Within this framework, this article comparatively analyzes the journalistic coverage of the emblematic events of the mobilization deployed by two media, whose editorial line and organizational structure represent opposing interests. Thus, this research analyzes the disputes of meaning and power according to the agenda and media framing of the following media: (1) Ecuavisa, an open signal television channel with national frequency, which is a private media outlet operating in the country since 1967, linked to powerful economic groups, and (2) TV MICC, a community alternative media of the Indigenous Peasant Movement of Cotopaxi on the air since 2004 but with legitimate frequency since 2008, whose television signal has a limited reach to the provinces of Cotopaxi, Tungurahua, Chimborazo, and part of Pichincha (Toro Bravo et al. 2019).

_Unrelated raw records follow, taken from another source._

workspaceFinalTests12thSep (franciscozorrilla/Chalmers-iGEM2018): Reactions with no subsystem (part 1 of 2)
Organism: an organism or community that the file does not name
315 reactions and 168 genes.

reaction | equation | compartment | EC | gene rule | PMID
1,6-beta-glucan synthase | UDP-D-glucose → (1->6)-beta-D-glucan + H+ + UDP | system | - | KQC40752.1 or KQC43751.1 | -
carbohydrate pseudoreaction | 0.71609 (1->3)-beta-D-glucan + 0.23919 (1->6)-beta-D-glucan + 0.28569 glycogen + 0.68015 mannan + 0.11505 trehalose → carbohydrate | system | - | - | -
biomass pseudoreaction | 61.9779 ATP + 61.9779 H2O + 1e-06 heme a + 0.00099 riboflavin + 0.02 sulphate + RNA + DNA + lipid + protein + carbohydrate → 61.9779 ADP + 61.9779 H+ + 61.9779 phosphate + biomass | system | - | - | -
3-hexaprenyl-4,5-dihydroxybenzoate hydroxylase | 3-hexaprenyl-4-hydroxybenzoic acid + 0.5 oxygen → 3-hexaprenyl-4,5-dihydroxybenzoic acid | system | - | KQC40390.1 or KQC44624.1 | -
3-hexaprenyl-4-hydroxy-5-methoxybenzoate decarboxylase | 3-hexaprenyl-4-hydroxy-5-methoxybenzoic acid + H+ → 2-hexaprenyl-6-methoxyphenol + carbon dioxide | system | - | KQC44480.1 and KQC44479.1 | -
3-isopropylmalate 3-methyltransferase | (2R,3S)-3-isopropylmalate + S-adenosyl-L-methionine → 3-hydroxy-2-isopropyl-4-methoxy-4-oxobutanoate + S-adenosyl-L-homocysteine | system | 2.1.1.145 | KQC44222.1 | -
4-aminobenzoate synthase | 4-amino-4-deoxychorismate → 4-aminobenzoate + H+ + pyruvate | system | 4.1.3.38 | KQC42035.1 | -
4PP-IP5 depyrophosphorylation to IP6 | 4-diphospho-1D-myo-inositol pentakisphosphate + H2O ⇌ 2 H+ + myo-inositol hexakisphosphate + phosphate | system | 2.7.4.21, 2.7.4.24, 3.6.1.52, 3.6.1.60 | KQC40995.1 or KQC42481.1 | -
6PP-IP5 depyrophosphorylation to IP6 | 6-diphospho-1D-myo-inositol pentakisphosphate + H2O ⇌ 2 H+ + myo-inositol hexakisphosphate + phosphate | system | 2.7.4.21, 2.7.4.24, 3.6.1.52, 3.6.1.60 | KQC40995.1 or KQC42481.1 | -
5-diphosphoinositol-1,2,3,4,6-pentakisphosphate diphosphohydrolase | 5-diphospho-1D-myo-inositol pentakisphosphate + H2O → 2 H+ + myo-inositol hexakisphosphate + phosphate | system | 3.6.1.52, 3.6.1.60 | KQC40995.1 | -
5-methylthioribose-1-phosphate isomerase | S-methyl-5-thio-alpha-D-ribose 1-phosphate ⇌ S-methyl-5-thio-D-ribulose 1-phosphate | system | - | KQC40717.1 | -
5-methylthio-5-deoxy-D-ribulose 1-phosphate dehydratase | S-methyl-5-thio-D-ribulose 1-phosphate → 5-(methylsulfanyl)-2,3-dioxopentyl phosphate + H2O | system | - | KQC42953.1 | -
5PP-IP5 pyrophosphorylation to 4,5-PP2-IP4 | 5-diphospho-1D-myo-inositol pentakisphosphate + 2 H+ + phosphate ⇌ 4,5-bis(diphospho)-1D-myo-inositol tetrakisphosphate + H2O | system | 2.7.4.21, 2.7.4.24 | KQC42481.1 | -
5PP-IP5 pyrophosphorylation to 5,6-PP2-IP4 | 5-diphospho-1D-myo-inositol pentakisphosphate + 2 H+ + phosphate ⇌ 5,6-bis(diphospho)-1D-myo-inositol tetrakisphosphate + H2O | system | 2.7.4.21, 2.7.4.24 | KQC42481.1 | -
One subsystem of 2702.503 (emmamglass/bacterialvaginosis_interactions), a genome-scale metabolic model of Gardnerella vaginalis: 3 reactions and 3 genes.
The model file names no subsystems; reactions are grouped by the subsystem or pathway that their identifiers have in BiGG, VMH, KEGG or MetaCyc.

1. 5,10-methylenetetrahydromethanopterin:glycine hydroxymethyltransferase, EC 2.1.2.-, 2.1.2.1
   H4MPT + L-Serine <-> 5,10-Methylenetetrahydromethanopterin + H2O + Glycine  (cytosol)
   Genes: emt:CPZ25_004365

2. Fructose-Bisphosphate Aldolase, Putative, EC 4.1.2.13
   Glyceraldehyde3-phosphate + Glycerone-phosphate <-> D-fructose-1,6-bisphosphate  (cytosol)
   Genes: gva:HMPREF0424_0114

3. carbon-monoxide,water:ferredoxin oxidoreductase, EC 1.2.7.4
   CO2 + 3 H+ + Reducedferredoxin <-> CO + H2O + Oxidizedferredoxin  (cytosol)
   Genes: cthm:CFE_0172

Subsystem: Methane metabolism
gapfilled_cpd15500_c0 (C-CoMP-STC/GEM-mit1002): superpathway of chorismate metabolism
Organism: an organism or community that the file does not name
4 reactions and 5 genes.
The model file names no subsystems; reactions are grouped by the subsystem or pathway that their identifiers have in BiGG, VMH, KEGG or MetaCyc.

reaction | equation | compartment | EC | gene rule | PMID
5-demethylubiquinone-8 methyltransferase | S-Adenosyl-L-methionine + 2-Octaprenyl-3-methyl-5-hydroxy-6-methoxy-1,4-benzoquinol <=> S-Adenosyl-homocysteine + H+ + Ubiquinol-8 | cytosol | 2.1.1.64 | 3656 or 2109 | -
2-Octaprenyl-6-methoxy-benzoquinol methylase | S-Adenosyl-L-methionine + 2-Octaprenyl-6-methoxy-1,4-benzoquinol <=> S-Adenosyl-homocysteine + H+ + 2-Octaprenyl3-methyl-6-methoxy- 1,4-benzoquinol | cytosol | 2.1.1.201 | 3512 | -
GTP 7,8-8,9-dihydrolase | H2O + GTP => Formate + H+ + 7,8-Dihydroneopterin 3'-triphosphate | cytosol | 3.5.4.16 | 3740 or 3636 | -
1,4-dihydroxy-2-naphthoate octaprenyltransferase | 1-4-Dihydroxy-2-naphthoate + Farnesylfarnesylgeraniol => CO2 + PPi + 2-Demethylmenaquinol 8 | cytosol | 2.5.1.74 | - | -
Pathway: Biosynthesis of amino acids - Shewanella putrefaciens 200
KEGG pathway shp01230
Organism: Shewanella putrefaciens 200 (Prokaryotes > Bacteria > other Gammaproteobacteria > Shewanella)
Class: Pathway map

Valine/isoleucine biosynthesis, pyruvate => valine / 2-oxobutanoate => isoleucine (module M00019, complete in this genome)
1) Pyruvate => (S)-2-Acetolactate. (S)-2-Acetolactate + CO2 <=> 2 Pyruvate (R00226, EC 2.2.1.6). Catalysed by acetolactate synthase I/II/III large subunit: Sput200_1871, Sput200_3627; acetolactate synthase I/III small subunit: Sput200_1870; acetolactate synthase II small subunit: Sput200_3626.
2) (S)-2-Acetolactate <=> 3-Hydroxy-3-methyl-2-oxobutanoic acid (R05071, EC 1.1.1.86). Catalysed by ketol-acid reductoisomerase: Sput200_3628.
3) 3-Hydroxy-3-methyl-2-oxobutanoic acid => (R)-2,3-Dihydroxy-3-methylbutanoate. (R)-2,3-Dihydroxy-3-methylbutanoate + NADP+ <=> 3-Hydroxy-3-methyl-2-oxobutanoic acid + NADPH + H+ (R04440, EC 1.1.1.86). Catalysed by ketol-acid reductoisomerase: Sput200_3628.
Alternative to steps 2-3: (S)-2-Acetolactate => (R)-2,3-Dihydroxy-3-methylbutanoate. (R)-2,3-Dihydroxy-3-methylbutanoate + NADP+ <=> (S)-2-Acetolactate + NADPH + H+ (R04439, EC 1.1.1.86). Catalysed by ketol-acid reductoisomerase: Sput200_3628.
4) (R)-2,3-Dihydroxy-3-methylbutanoate => 3-Methyl-2-oxobutanoic acid. (R)-2,3-Dihydroxy-3-methylbutanoate <=> 3-Methyl-2-oxobutanoic acid + H2O (R04441, EC 4.2.1.9). Catalysed by dihydroxy-acid dehydratase: Sput200_3625.
5) 3-Methyl-2-oxobutanoic acid <=> L-Valine. L-Valine + 2-Oxoglutarate <=> 3-Methyl-2-oxobutanoic acid + L-Glutamate (R01214, EC 2.6.1.42). Catalysed by branched-chain amino acid aminotransferase: Sput200_3661.
6) New starting compound: 2-Oxobutanoate => (S)-2-Aceto-2-hydroxybutanoate. Pyruvate + 2-Oxobutanoate <=> (S)-2-Aceto-2-hydroxybutanoate + CO2 (R08648, EC 2.2.1.6). Catalysed by acetolactate synthase I/II/III large subunit: Sput200_1871, Sput200_3627; acetolactate synthase I/III small subunit: Sput200_1870; acetolactate synthase II small subunit: Sput200_3626.
7) (S)-2-Aceto-2-hydroxybutanoate <=> (R)-3-Hydroxy-3-methyl-2-oxopentanoate (R05069, EC 1.1.1.86). Catalysed by ketol-acid reductoisomerase: Sput200_3628.
8) (R)-3-Hydroxy-3-methyl-2-oxopentanoate => (R)-2,3-Dihydroxy-3-methylpentanoate. (R)-2,3-Dihydroxy-3-methylpentanoate + NADP+ <=> (R)-3-Hydroxy-3-methyl-2-oxopentanoate + NADPH + H+ (R05068, EC 1.1.1.86). Catalysed by ketol-acid reductoisomerase: Sput200_3628.
9) (R)-2,3-Dihydroxy-3-methylpentanoate => (S)-3-Methyl-2-oxopentanoic acid. (R)-2,3-Dihydroxy-3-methylpentanoate <=> (S)-3-Methyl-2-oxopentanoic acid + H2O (R05070, EC 4.2.1.9). Catalysed by dihydroxy-acid dehydratase: Sput200_3625.
10) (S)-3-Methyl-2-oxopentanoic acid <=> L-Isoleucine. L-Isoleucine + 2-Oxoglutarate <=> (S)-3-Methyl-2-oxopentanoic acid + L-Glutamate (R02199, EC 2.6.1.42). Catalysed by branched-chain amino acid aminotransferase: Sput200_3661.
Carnobacterium_maltaromaticum_A42_bc86_testmultiplegenomes (TheMEMOLab/SalmonMicrobialGenomeAtlas_SMGA): Terpenoid backbone biosynthesis
Organism: Carnobacterium maltaromaticum
9 reactions and 19 genes.

1. 1-deoxy-D-xylulose reductoisomerase, reversible
   1-deoxy-D-xylulose 5-phosphate + H+ + NADPH <-> 2-C-methyl-D-erythritol 4-phosphate + NADP+  (cytosol)
   Genes: Carnobacterium_maltaromaticum_A42_bc86__testmultiplegenomes.RAST.CDS.2429 or Carnobacterium_maltaromaticum_A42_bc86__testmultiplegenomes.RAST.CDS.2428

2. 2-C-methyl-D-erythritol 4-phosphate cytidylyltransferase, EC 2.7.7.60
   2-C-methyl-D-erythritol 4-phosphate + CTP + H+ -> 4-(cytidine 5-diphospho)-2-C-methyl-D-erythritol + Diphosphate  (cytosol)
   Genes: Carnobacterium_maltaromaticum_A42_bc86__testmultiplegenomes.RAST.CDS.3956 or Carnobacterium_maltaromaticum_A42_bc86__testmultiplegenomes.RAST.CDS.342 or Carnobacterium_maltaromaticum_A42_bc86__testmultiplegenomes.RAST.CDS.230 or Carnobacterium_maltaromaticum_A42_bc86__testmultiplegenomes.RAST.CDS.4545 or Carnobacterium_maltaromaticum_A42_bc86__testmultiplegenomes.RAST.CDS.456 or Carnobacterium_maltaromaticum_A42_bc86__testmultiplegenomes.RAST.CDS.3491 or Carnobacterium_maltaromaticum_A42_bc86__testmultiplegenomes.RAST.CDS.973 or Carnobacterium_maltaromaticum_A42_bc86__testmultiplegenomes.RAST.CDS.885 or Carnobacterium_maltaromaticum_A42_bc86__testmultiplegenomes.RAST.CDS.2992 or Carnobacterium_maltaromaticum_A42_bc86__testmultiplegenomes.RAST.CDS.4021 or Carnobacterium_maltaromaticum_A42_bc86__testmultiplegenomes.RAST.CDS.4393 or Carnobacterium_maltaromaticum_A42_bc86__testmultiplegenomes.RAST.CDS.613 or Carnobacterium_maltaromaticum_A42_bc86__testmultiplegenomes.RAST.CDS.4369

3. geranylgeranyltranstransferase, EC 2.5.1.81
   2-trans,6-trans,10-trans-geranylgeranyl diphosphate(3-) + Isopentenyl diphosphate -> all-trans-Pentaprenyl diphosphate + Diphosphate  (cytosol)
   Genes: Carnobacterium_maltaromaticum_A42_bc86__testmultiplegenomes.RAST.CDS.4378 or (Carnobacterium_maltaromaticum_A42_bc86__testmultiplegenomes.RAST.CDS.4379 or Carnobacterium_maltaromaticum_A42_bc86__testmultiplegenomes.RAST.CDS.4380)

4. trans-pentaprenyltranstransferase, EC 2.5.1.-
   Isopentenyl diphosphate + all-trans-Pentaprenyl diphosphate -> all-trans-Hexaprenyl diphosphate + Diphosphate  (cytosol)
   Genes: Carnobacterium_maltaromaticum_A42_bc86__testmultiplegenomes.RAST.CDS.4378 or (Carnobacterium_maltaromaticum_A42_bc86__testmultiplegenomes.RAST.CDS.4380 or Carnobacterium_maltaromaticum_A42_bc86__testmultiplegenomes.RAST.CDS.4379)

5. trans-hexaprenyltranstransferase, EC 2.5.1.-
   all-trans-Hexaprenyl diphosphate + Isopentenyl diphosphate -> all-trans-Heptaprenyl diphosphate + Diphosphate  (cytosol)
   Genes: (Carnobacterium_maltaromaticum_A42_bc86__testmultiplegenomes.RAST.CDS.4379 or Carnobacterium_maltaromaticum_A42_bc86__testmultiplegenomes.RAST.CDS.4380) and Carnobacterium_maltaromaticum_A42_bc86__testmultiplegenomes.RAST.CDS.4378

6. all-trans-Heptaprenyltransferase
   all-trans-Heptaprenyl diphosphate + Isopentenyl diphosphate -> all-trans-Octaprenyl diphosphate + Diphosphate  (cytosol)

7. di-trans,poly-cis-Decaprenyl-diphosphate:isopentenyl-diphosphate
   7 Isopentenyl diphosphate + trans,trans,cis-Geranylgeranyl diphosphate -> 7 Diphosphate + Undecaprenyl diphosphate  (cytosol)

8. 2-C-methyl-D-erythritol 2,4-cyclodiphosphate synthase, EC 4.6.1.12
   2-phospho-4-(cytidine 5-diphospho)-2-C-methyl-D-erythritol -> 2-C-methyl-D-erythritol 2,4-cyclodiphosphate + CMP  (cytosol)
   Genes: Carnobacterium_maltaromaticum_A42_bc86__testmultiplegenomes.RAST.CDS.4392

9. prenyl transferase
   Farnesyl diphosphate + 4 Isopentenyl diphosphate -> all-trans-Heptaprenyl diphosphate + 4 Diphosphate  (cytosol)
   Genes: Carnobacterium_maltaromaticum_A42_bc86__testmultiplegenomes.RAST.CDS.4378 or (Carnobacterium_maltaromaticum_A42_bc86__testmultiplegenomes.RAST.CDS.4380 or Carnobacterium_maltaromaticum_A42_bc86__testmultiplegenomes.RAST.CDS.4379)

Genes: Carnobacterium_maltaromaticum_A42_bc86__testmultiplegenomes.RAST.CDS.2429, Carnobacterium_maltaromaticum_A42_bc86__testmultiplegenomes.RAST.CDS.2428, Carnobacterium_maltaromaticum_A42_bc86__testmultiplegenomes.RAST.CDS.4378, Carnobacterium_maltaromaticum_A42_bc86__testmultiplegenomes.RAST.CDS.4379, Carnobacterium_maltaromaticum_A42_bc86__testmultiplegenomes.RAST.CDS.4380, Carnobacterium_maltaromaticum_A42_bc86__testmultiplegenomes.RAST.CDS.4392, Carnobacterium_maltaromaticum_A42_bc86__testmultiplegenomes.RAST.CDS.3956, Carnobacterium_maltaromaticum_A42_bc86__testmultiplegenomes.RAST.CDS.342, Carnobacterium_maltaromaticum_A42_bc86__testmultiplegenomes.RAST.CDS.230, Carnobacterium_maltaromaticum_A42_bc86__testmultiplegenomes.RAST.CDS.4545, Carnobacterium_maltaromaticum_A42_bc86__testmultiplegenomes.RAST.CDS.456, Carnobacterium_maltaromaticum_A42_bc86__testmultiplegenomes.RAST.CDS.3491, Carnobacterium_maltaromaticum_A42_bc86__testmultiplegenomes.RAST.CDS.973, Carnobacterium_maltaromaticum_A42_bc86__testmultiplegenomes.RAST.CDS.885, Carnobacterium_maltaromaticum_A42_bc86__testmultiplegenomes.RAST.CDS.2992, Carnobacterium_maltaromaticum_A42_bc86__testmultiplegenomes.RAST.CDS.4021, Carnobacterium_maltaromaticum_A42_bc86__testmultiplegenomes.RAST.CDS.4393, Carnobacterium_maltaromaticum_A42_bc86__testmultiplegenomes.RAST.CDS.613, Carnobacterium_maltaromaticum_A42_bc86__testmultiplegenomes.RAST.CDS.4369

From this comparative perspective, the article contributes to the understanding of how the media select and filter the processes of social mobilization according to the political stance and interests of the media. Hence, this research contributes to the understanding of how the public agenda is selectively framed by the media agenda, and it constitutes an effort to cross journalism studies and social movement studies.
This recent field of knowledge, which crosses social movement studies and communication, has gained importance from the contemporary processes of social mobilization. Some of these investigations have focused on the representation of protests in the mainstream media (Villagómez-Rodríguez 2020); others have made comparative studies of traditional versus alternative media, as well as their digital social networks (Medranda-Morales et al. 2023; Palacios Guevara and Sánchez-Montoya 2022) and, others have analyzed the role of the Indigenous Movement’s media and, finally, other studies have contributed to the analysis of mobilizations from the on-line and off-line integration from contemporary theoretical frameworks such as technopolitics and transmedia mobilization (Vanegas-Toala 2022).
Following this field of research, the general objective of this article is to analyze the journalistic coverage of the Ecuador national strike 2022, based on a comparison of the agenda of Ecuavisa and TV MICC media, to answer the research question: what are the disputes of meaning and power that are expressed in the journalistic work of the national strike 2022? From this, the specific objectives are derived: to identify the events of the national strike of June 2022 that received journalistic coverage that configured the informative agenda of Ecuavisa and TV MICC, and (2) o comparatively analyze the discursive construction in the media framing of the milestone events of the national strike of June 2022 that received journalistic coverage in the media that are objects of study.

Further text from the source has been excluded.